• Task details:
Every line with the string "Column" in it belongs in your answer, so copy them all from the data.

• Available data:
Genes (216): ACAP1 ACTG1 ADORA2A AP3D1 ARF6 ARID1A ASAP1 ASB2 BAZ1A BCAR3 BIK BPTF BTF3 BTG2 BTLA C1orf54 CADM1 CAMK2G CBX6 CCDC126 CCND1 CD226 CD48 CD5 CD69 CDH2 CERS5 CKS2 CLASP2 CLEC9A CLIC2 CLIC3 CLNK COL16A1 COX7C CPNE3 CSF2RB CST7 CXCR3 CXCR4 CYB5R3 CYP2S1 DAAM1 DBN1 DGAT2 DNASE1L3 DUSP4 DYSF ECE1 EEF1A1 EEF1B2 EGLN3 EIF3F EIF3L EIF4B ELOVL5 ENSA ERF FAU FBXO27 FERMT3 FKBP1B FLT3 FNBP1 FUCA1 FUT7 G3BP2 GNAO1 GNAS GPR171 GTPBP1 GYPC HMGA1 IDH3A IFT20 IKZF3 IL10RA IRF8 ISG20 ITK JCHAIN KHDC4 KIF16B KLF12 LDLRAD4 LGALS2 MAP2K6 MAP4K1 MOAP1 MZT2A NAP1L1 NET1 NR3C1 NXF1 PIM2 PLBD2 PLCD1 PLPP1 PMM1 PPM1J PPP1R14B PPP1R16B PPP6R1 PRDX2 PSME1 PTPN7 PTRHD1 RAB11FIP1 RAB30 RAB7B RAMP1 RASSF5 REPIN1 REV3L RHOF RPL10 RPL11 RPL12 RPL13 RPL13A RPL14 RPL18 RPL18A RPL19 RPL21 RPL22 RPL23 RPL23A RPL26 RPL27 RPL27A RPL28 RPL29 RPL3 RPL30 RPL31 RPL32 RPL35 RPL35A RPL36 RPL37 RPL37A RPL38 RPL39 RPL4 RPL6 RPL7 RPL7A RPL8 RPL9 RPLP0 RPLP1 RPLP2 RPS11 RPS12 RPS13 RPS14 RPS15 RPS15A RPS16 RPS17 RPS18 RPS2 RPS20 RPS21 RPS23 RPS25 RPS27 RPS27A RPS28 RPS29 RPS3 RPS3A RPS4X RPS5 RPS6 RPS7 RPS8 RPSA SDHA SELL SEMA7A SERPINF1 SERPINF2 SFT2D2 SIT1 SLA2 SLAMF7 SLC25A33 SLC25A6 SLC2A1 SNX3 SOX4 SP140 SP3 SPIB SPINT2 SQSTM1 SYAP1 TAGLN2 TAP2 TCEA3 TIMM17B TMSB4X TRAF4 TRAF5 TRIM26 TSPAN13 TSTD1 UBE2J1 UCP2 VAC14 VMO1 WDFY4 XCR1 YWHAZ
Column: 41467_2022_35615_MOESM4_ESM.xlsx-Tumor-infiltrating_DC_states-Unnamed_1
Caption: fraction analysis based on CD3D mRNA expression and the HTO against CD3. Singlet HTO **1**  Supplementary Data 1

Genes (195): ACTB ACTR3 ADCY7 AKR1A1 AKR7A2 ALDOC ANAPC15 ANAPC7 ANXA11 APOBR APOL4 AQP3 ARHGDIB ARHGEF35 ARL14EP ARPC4 ARPC5 ATP2B4 ATP6V0E1 ATP8B4 ATPAF2 BBX BEX4 BRK1 CA2 CACNA1G CCL22 CCND3 CCR6 CD1A CD1B CD1C CD1E CD200R1 CD207 CD276 CD59 CD74 CDC42 CDH1 CDH20 CFAP73 CKLF CLDN1 CLEC4A CLEC4F CLTB CMTM7 CNN2 COPG1 CRELD2 CST3 DCTPP1 DNAJC5B DYNLRB1 ECHDC1 EMG1 ENG ENTPD1 EPB41L2 ERC2 ERCC1 ESYT1 FCER1A FCGBP FHL2 FLT1 FNDC4 GAB3 GAPT GCA GCSH GDI2 GLIPR1 GNAI1 GPAT3 GSN GTF2IRD1 HIP1 HPGDS HPS5 IDH1 IFNGR1 IGSF6 IL18 IL1R1 IL22RA2 IL2RG KALRN KCNMB1 KMT2E LAMTOR1 LARP7 LRRC2 LSM3 LSR LST1 MAFF MALT1 MAP1S MAP2K1 MEA1 MKNK1 MMP12 MMS22L MRPS14 MS4A6A MSI2 MYL12A MYL9 NAA15 NAALADL1 NDRG2 NRN1 OSTC PAFAH1B3 PAK1 PARM1 PCYT1A PDIA3 PEA15 PFN1 PHTF2 PKIB PLD4 PLEK2 PON2 PPHLN1 PPM1N PPP1R16A PRCP PRMT2 PRR13 PRRX2 PSMA1 PTGER3 PTMS RAB33A RAP1GDS1 RASAL1 RBM7 RNF125 RNF2 RPE S100B SCN9A SCP2 SCRN1 SELENOH SELENOM SERF2 SF3B4 SH2D4A SLC18A2 SLC38A1 SLC8A1 SMCO4 SMPDL3B SPI1 SPINT1 SPN ST7 STN1 SUCNR1 SUSD3 SYNGR2 TACSTD2 TCEAL4 TESPA1 TFPT TGDS TIPE2 TLR10 TMEM14C TMEM156 TMEM9B TMSB10 TPI1 TRIM21 TRPC6 TRPM4 TSKU TUBA1B TUFM UBE2E2 UBE2V2 UCHL3 UFC1 UTS2 VASP VPS29 YWHAH ZBTB48 ZNF385A ZNF569
Column: 41467_2022_35615_MOESM4_ESM.xlsx-Tumor-infiltrating_DC_states-Unnamed_2
Caption: fraction analysis based on CD3D mRNA expression and the HTO against CD3. Singlet HTO **1**  Supplementary Data 1

Genes (175): ACSL3 ADK AKAP8L ANGPTL5 APOBEC3H ARL17A ARL8B ATP8B2 B3GNT5 BBLN BCAS2 BNIPL BRCA1 CADPS CARD9 CCDC13 CCR2 CCRL2 CDS2 CENPA CIMAP1B CISD3 CLDN18 CLTC CNOT2 COG1 CPA3 CPEB2 CPNE7 CPPED1 CSF2 CSF3 CXCL2 CXCL3 CXCL8 CYB5A CYB5D1 DCAF13 DCHS1 DCP1A DCUN1D5 DENND2D DHX57 DNAH1 DNAJB9 DNM1L DPYD DRG2 EEFSEC EGR4 ESD F8A1 FAM114A2 FASTKD2 FNDC3A GARIN4 GNL3 GOLGA6L4 GPR42 GSTA1 GTF2IRD2B GUCY2D HNRNPH3 HPDL HSPA1A HYPK IER3 IGFL2 IGIP IL1A IL1B ING1 INTS8 ITPKC KDM6B KIAA0319L KLHL35 KLHL7 KRABD3 LAMP1 LNP1 LRRFIP2 LSM6 LY96 MAPK6 MCEE MELK MIX23 MMP1 MRPS11 MRPS5 MS4A8 MYH9 NAMPT NARS2 NCEH1 NFKBIA NFKBIZ NFU1 NOTCH2 NPNT NRG1 NSMCE4A NTPCR NUMBL OMA1 ORC3 PATL1 PCNP PEAK1 PHOSPHO2 PLAU PLEKHA1 PLLP PPP4R1 PSMC6 PSMD5 PTAFR RAB1A RAB20 RB1 RHOB RHOBTB2 RIDA RNFT1 ROBO4 RPAIN RWDD3 SAAL1 SARM1 SELENOK SERPINB2 SETD3 SH3PXD2B SHMT2 SIPA1L3 SIRPG SLC11A2 SLC25A38 SLC30A9 SLC7A8 SLC8B1 SPCS3 SPTBN5 SSU72 STAM STRAP TCEAL8 TEX12 TFDP1 TFPI2 THAP2 TMPRSS4 TNF TNFAIP3 TPCN2 TPRA1 TRIM62 TRIQK TYMP UBAC2 UCHL5 UHRF1 URGCP WBP11 WNT10B ZBTB1 ZBTB8A ZFPL1 ZNF142 ZNF197 ZNF232 ZNF26 ZNF599 ZNF641
Column: 41467_2022_35615_MOESM4_ESM.xlsx-Tumor-infiltrating_DC_states-Unnamed_3
Caption: fraction analysis based on CD3D mRNA expression and the HTO against CD3. Singlet HTO **1**  Supplementary Data 1

Genes (192): AASDHPPT AFF1 ALOX5AP APLP1 ARB2A ARL5B ARRDC4 ASTE1 ASXL2 ATP10D B3GALT5 BDH1 BHLHE41 BNIP3L BSPRY C19orf47 C3 C3orf52 CACNB3 CAMSAP2 CCDC14 CCDC163 CCL20 CCL3 CCL3L3 CD160 CD300LF CEP170B CEP192 CLOCK COL10A1 COL1A1 COL7A1 COL8A1 COQ8B CREBBP CRYAB CTRC DHODH DIP2C DLG4 DMBT1 DNAAF9 DNAI2 DNAJC13 DNAJC18 DOCK8 DYNLT1 EAF1 ECHDC2 EIF1AX ELMO1 EMC1 EML1 EPHB1 EPHB6 F13A1 FAM241A FAM81A FAXDC2 FCHSD2 FERMT2 FGF7 FKBP15 GAL3ST4 GDI1 GOLM2 GSTM3 HAMP HECA HEY1 HIC2 HIPK3 HUS1B HYLS1 IBSP IGFBP3 IL23A INAFM1 INHBA INPP4A KANK2 KAT5 KNTC1 LAMTOR4 LGR4 LILRA6 LPAR6 LPL LRRC57 LRRC75B LSM14A LTC4S LTN1 LUM MAP3K12 MAP3K8 MINK1 MMP13 MRC2 MSC MT1H MT1X MTF2 MTR MYO19 NCOA4 NCR3LG1 NDUFS1 NEK7 NLGN2 NPC1 NUF2 NUP153 OASL ODAD3 OPA1 PARP14 PC PCED1A PCOLCE PDE12 PDGFRL PDPN PDPR PHACTR1 PHYKPL PJA2 PLCXD1 PLXNA4 PMEPA1 POC1B POR PPP2CB PPRC1 PTGIS PTGR1 PTPN4 RAC2 RBM15 RDX RFLNB RNASE2 RNF13 RSPRY1 RUNX2 SAMSN1 SCCPDH SEMA6B SERPINB5 SGCA SLC22A1 SLC25A46 SLC36A4 SLC9A1 SMAD2 SMARCAD1 SOD2 SPTY2D1 STAM2 TBC1D2 TBC1D7 TBCE TBL2 TLR1 TMED4 TMEM254 TMEM91 TNFAIP6 TNFSF13B TNNC1 TNRC18 TOE1 TOPORS TRAF3IP3 TRAPPC13 TRIM14 TSR2 TTF1 UNC119B WNT5A XCL2 ZDHHC2 ZDHHC6 ZMYM5 ZNF37A ZNF445 ZNF468 ZNF514 ZNF529 ZNF616 ZNF701
Column: 41467_2022_35615_MOESM4_ESM.xlsx-Tumor-infiltrating_DC_states-Unnamed_4
Caption: fraction analysis based on CD3D mRNA expression and the HTO against CD3. Singlet HTO **1**  Supplementary Data 1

• Written response:
Column: 41467_2022_35615_MOESM4_ESM.xlsx-Tumor-infiltrating_DC_states-Unnamed_1
Column: 41467_2022_35615_MOESM4_ESM.xlsx-Tumor-infiltrating_DC_states-Unnamed_2
Column: 41467_2022_35615_MOESM4_ESM.xlsx-Tumor-infiltrating_DC_states-Unnamed_3
Column: 41467_2022_35615_MOESM4_ESM.xlsx-Tumor-infiltrating_DC_states-Unnamed_4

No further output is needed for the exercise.